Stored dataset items
----

Glycogen biosynthesis in Rahnella contaminans

Class: Glycan biosynthesis. Proteins placed by automatic annotation (unreviewed entries).

Member: glucose-1-phosphate adenylyltransferase (EC 2.7.7.27). Genes: glgC (GW579_18420, A0A6M2B7G4)
  alpha-D-glucose 1-phosphate + ATP + H(+) = ADP-alpha-D-glucose + diphosphate [RHEA:12120]
Member: starch synthase (EC 2.4.1.21). Genes: glgA (GW579_18425, A0A6M2B834)
  [(1->4)-alpha-D-glucosyl](n) + ADP-alpha-D-glucose = [(1->4)-alpha-D-glucosyl](n+1) + ADP + H(+) [RHEA:18189]
Other members. Genes: glgB (GW579_18410, A0A6M2B6W2)
Glycogen biosynthesis in Thioclava atlantica

Class: Glycan biosynthesis. Proteins placed by automatic annotation (unreviewed entries).

Member: glucose-1-phosphate adenylyltransferase (EC 2.7.7.27). Genes: glgC (DW2_07672, A0A085TX43)
  alpha-D-glucose 1-phosphate + ATP + H(+) = ADP-alpha-D-glucose + diphosphate [RHEA:12120]
Member: starch synthase (EC 2.4.1.21). Genes: glgA (DW2_17702, A0A085TS38)
  [(1->4)-alpha-D-glucosyl](n) + ADP-alpha-D-glucose = [(1->4)-alpha-D-glucosyl](n+1) + ADP + H(+) [RHEA:18189]
Other members. Genes: glgB (DW2_07677, A0A085TX44)
Glycogen biosynthesis in Phaeoacremonium minimum UCRPA7

Class: Glycan biosynthesis. Proteins placed by automatic annotation (unreviewed entries).

Member: glycogen(starch) synthase (EC 2.4.1.11). Genes: UCRPA7_5828 (R8BH36)
  [(1->4)-alpha-D-glucosyl](n) + UDP-alpha-D-glucose = [(1->4)-alpha-D-glucosyl](n+1) + UDP + H(+) [RHEA:18549]
Other members. Genes: UCRPA7_163 (R8BYA0)
Organism: Oikopleura dioica. Proteins placed by automatic annotation (unreviewed entries).

Member: glycogen(starch) synthase (EC 2.4.1.11). Genes: GSOID_T00002190001 (E4X4W7)
  [(1->4)-alpha-D-glucosyl](n) + UDP-alpha-D-glucose = [(1->4)-alpha-D-glucosyl](n+1) + UDP + H(+) [RHEA:18549]
Member: UTP--glucose-1-phosphate uridylyltransferase (EC 2.7.7.9). Genes: GSOID_T00004497001 (E4X9E6)
  alpha-D-glucose 1-phosphate + UTP + H(+) = UDP-alpha-D-glucose + diphosphate [RHEA:19889]

Pathway: glycogen biosynthesis (glycan biosynthesis) in Oikopleura dioica.
Organism: Rhynchophorus ferrugineus. Proteins placed by automatic annotation (unreviewed entries).

Member: glycogen(starch) synthase (EC 2.4.1.11). Genes: GWI33_021715 (A0A834IPB9)
  [(1->4)-alpha-D-glucosyl](n) + UDP-alpha-D-glucose = [(1->4)-alpha-D-glucosyl](n+1) + UDP + H(+) [RHEA:18549]
Member: UTP--glucose-1-phosphate uridylyltransferase (EC 2.7.7.9). Genes: GWI33_003925 (A0A834HJA4)
  alpha-D-glucose 1-phosphate + UTP + H(+) = UDP-alpha-D-glucose + diphosphate [RHEA:19889]

Pathway: glycogen biosynthesis (glycan biosynthesis) in Rhynchophorus ferrugineus.
Glycogen biosynthesis in Coccidioides immitis RS

Class: Glycan biosynthesis. Proteins placed by automatic annotation (unreviewed entries).

Member: glycogen(starch) synthase (EC 2.4.1.11). Genes: CIMG_06454 (A0A0D8JT99)
  [(1->4)-alpha-D-glucosyl](n) + UDP-alpha-D-glucose = [(1->4)-alpha-D-glucosyl](n+1) + UDP + H(+) [RHEA:18549]
Other members. Genes: CIMG_06275 (J3K7T5)
Glycogen biosynthesis in Mucilaginibacter aquatilis

Class: Glycan biosynthesis. Proteins placed by automatic annotation (unreviewed entries).

Member: starch synthase (EC 2.4.1.21). Genes: glgA (GO816_06050, A0A6I4I6H8)
  [(1->4)-alpha-D-glucosyl](n) + ADP-alpha-D-glucose = [(1->4)-alpha-D-glucosyl](n+1) + ADP + H(+) [RHEA:18189]
Other members. Genes: glgB (GO816_16275, A0A6I4IRD5)
Glycogen biosynthesis in Gallionella capsiferriformans ES-2

Class: Glycan biosynthesis. Proteins placed by automatic annotation (unreviewed entries).

Member: glucose-1-phosphate adenylyltransferase (EC 2.7.7.27). Genes: glgC (Galf_0624, D9SCX8), glgC (Galf_1366, D9SFU5)
  alpha-D-glucose 1-phosphate + ATP + H(+) = ADP-alpha-D-glucose + diphosphate [RHEA:12120]
Member: starch synthase (EC 2.4.1.21). Genes: glgA (Galf_1328, D9SFQ7)
  [(1->4)-alpha-D-glucosyl](n) + ADP-alpha-D-glucose = [(1->4)-alpha-D-glucosyl](n+1) + ADP + H(+) [RHEA:18189]
Other members. Genes: glgB (Galf_1367, D9SFU6)
Organism: Jiella pacifica. Proteins placed by automatic annotation (unreviewed entries).

Member: glucose-1-phosphate adenylyltransferase (EC 2.7.7.27). Genes: glgC (GTK09_12245, A0A6N9T560)
  alpha-D-glucose 1-phosphate + ATP + H(+) = ADP-alpha-D-glucose + diphosphate [RHEA:12120]
Member: starch synthase (EC 2.4.1.21). Genes: glgA (GTK09_12250, A0A6N9T1K0)
  [(1->4)-alpha-D-glucosyl](n) + ADP-alpha-D-glucose = [(1->4)-alpha-D-glucosyl](n+1) + ADP + H(+) [RHEA:18189]
Other members. Genes: glgB (GTK09_05305, A0A6N9SYF0)

Pathway: glycogen biosynthesis (glycan biosynthesis) in Jiella pacifica.
Glycogen biosynthesis in Dehalogenimonas etheniformans

Class: Glycan biosynthesis. Proteins placed by automatic annotation (unreviewed entries).

Member: starch synthase (EC 2.4.1.21). Genes: glgA (JP09_000940, A0A2P5P879)
  [(1->4)-alpha-D-glucosyl](n) + ADP-alpha-D-glucose = [(1->4)-alpha-D-glucosyl](n+1) + ADP + H(+) [RHEA:18189]
Other members. Genes: glgB (JP09_003785, A0A2P5P9M4)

----

WORK TASK
Exactly repeat the lines above, from the opening line through the one with "in Oikopleura dioica.", and include nothing else.

TASK OUTPUT
Glycogen biosynthesis in Rahnella contaminans

Class: Glycan biosynthesis. Proteins placed by automatic annotation (unreviewed entries).

Member: glucose-1-phosphate adenylyltransferase (EC 2.7.7.27). Genes: glgC (GW579_18420, A0A6M2B7G4)
  alpha-D-glucose 1-phosphate + ATP + H(+) = ADP-alpha-D-glucose + diphosphate [RHEA:12120]
Member: starch synthase (EC 2.4.1.21). Genes: glgA (GW579_18425, A0A6M2B834)
  [(1->4)-alpha-D-glucosyl](n) + ADP-alpha-D-glucose = [(1->4)-alpha-D-glucosyl](n+1) + ADP + H(+) [RHEA:18189]
Other members. Genes: glgB (GW579_18410, A0A6M2B6W2)
Glycogen biosynthesis in Thioclava atlantica

Class: Glycan biosynthesis. Proteins placed by automatic annotation (unreviewed entries).

Member: glucose-1-phosphate adenylyltransferase (EC 2.7.7.27). Genes: glgC (DW2_07672, A0A085TX43)
  alpha-D-glucose 1-phosphate + ATP + H(+) = ADP-alpha-D-glucose + diphosphate [RHEA:12120]
Member: starch synthase (EC 2.4.1.21). Genes: glgA (DW2_17702, A0A085TS38)
  [(1->4)-alpha-D-glucosyl](n) + ADP-alpha-D-glucose = [(1->4)-alpha-D-glucosyl](n+1) + ADP + H(+) [RHEA:18189]
Other members. Genes: glgB (DW2_07677, A0A085TX44)
Glycogen biosynthesis in Phaeoacremonium minimum UCRPA7

Class: Glycan biosynthesis. Proteins placed by automatic annotation (unreviewed entries).

Member: glycogen(starch) synthase (EC 2.4.1.11). Genes: UCRPA7_5828 (R8BH36)
  [(1->4)-alpha-D-glucosyl](n) + UDP-alpha-D-glucose = [(1->4)-alpha-D-glucosyl](n+1) + UDP + H(+) [RHEA:18549]
Other members. Genes: UCRPA7_163 (R8BYA0)
Organism: Oikopleura dioica. Proteins placed by automatic annotation (unreviewed entries).

Member: glycogen(starch) synthase (EC 2.4.1.11). Genes: GSOID_T00002190001 (E4X4W7)
  [(1->4)-alpha-D-glucosyl](n) + UDP-alpha-D-glucose = [(1->4)-alpha-D-glucosyl](n+1) + UDP + H(+) [RHEA:18549]
Member: UTP--glucose-1-phosphate uridylyltransferase (EC 2.7.7.9). Genes: GSOID_T00004497001 (E4X9E6)
  alpha-D-glucose 1-phosphate + UTP + H(+) = UDP-alpha-D-glucose + diphosphate [RHEA:19889]

Pathway: glycogen biosynthesis (glycan biosynthesis) in Oikopleura dioica.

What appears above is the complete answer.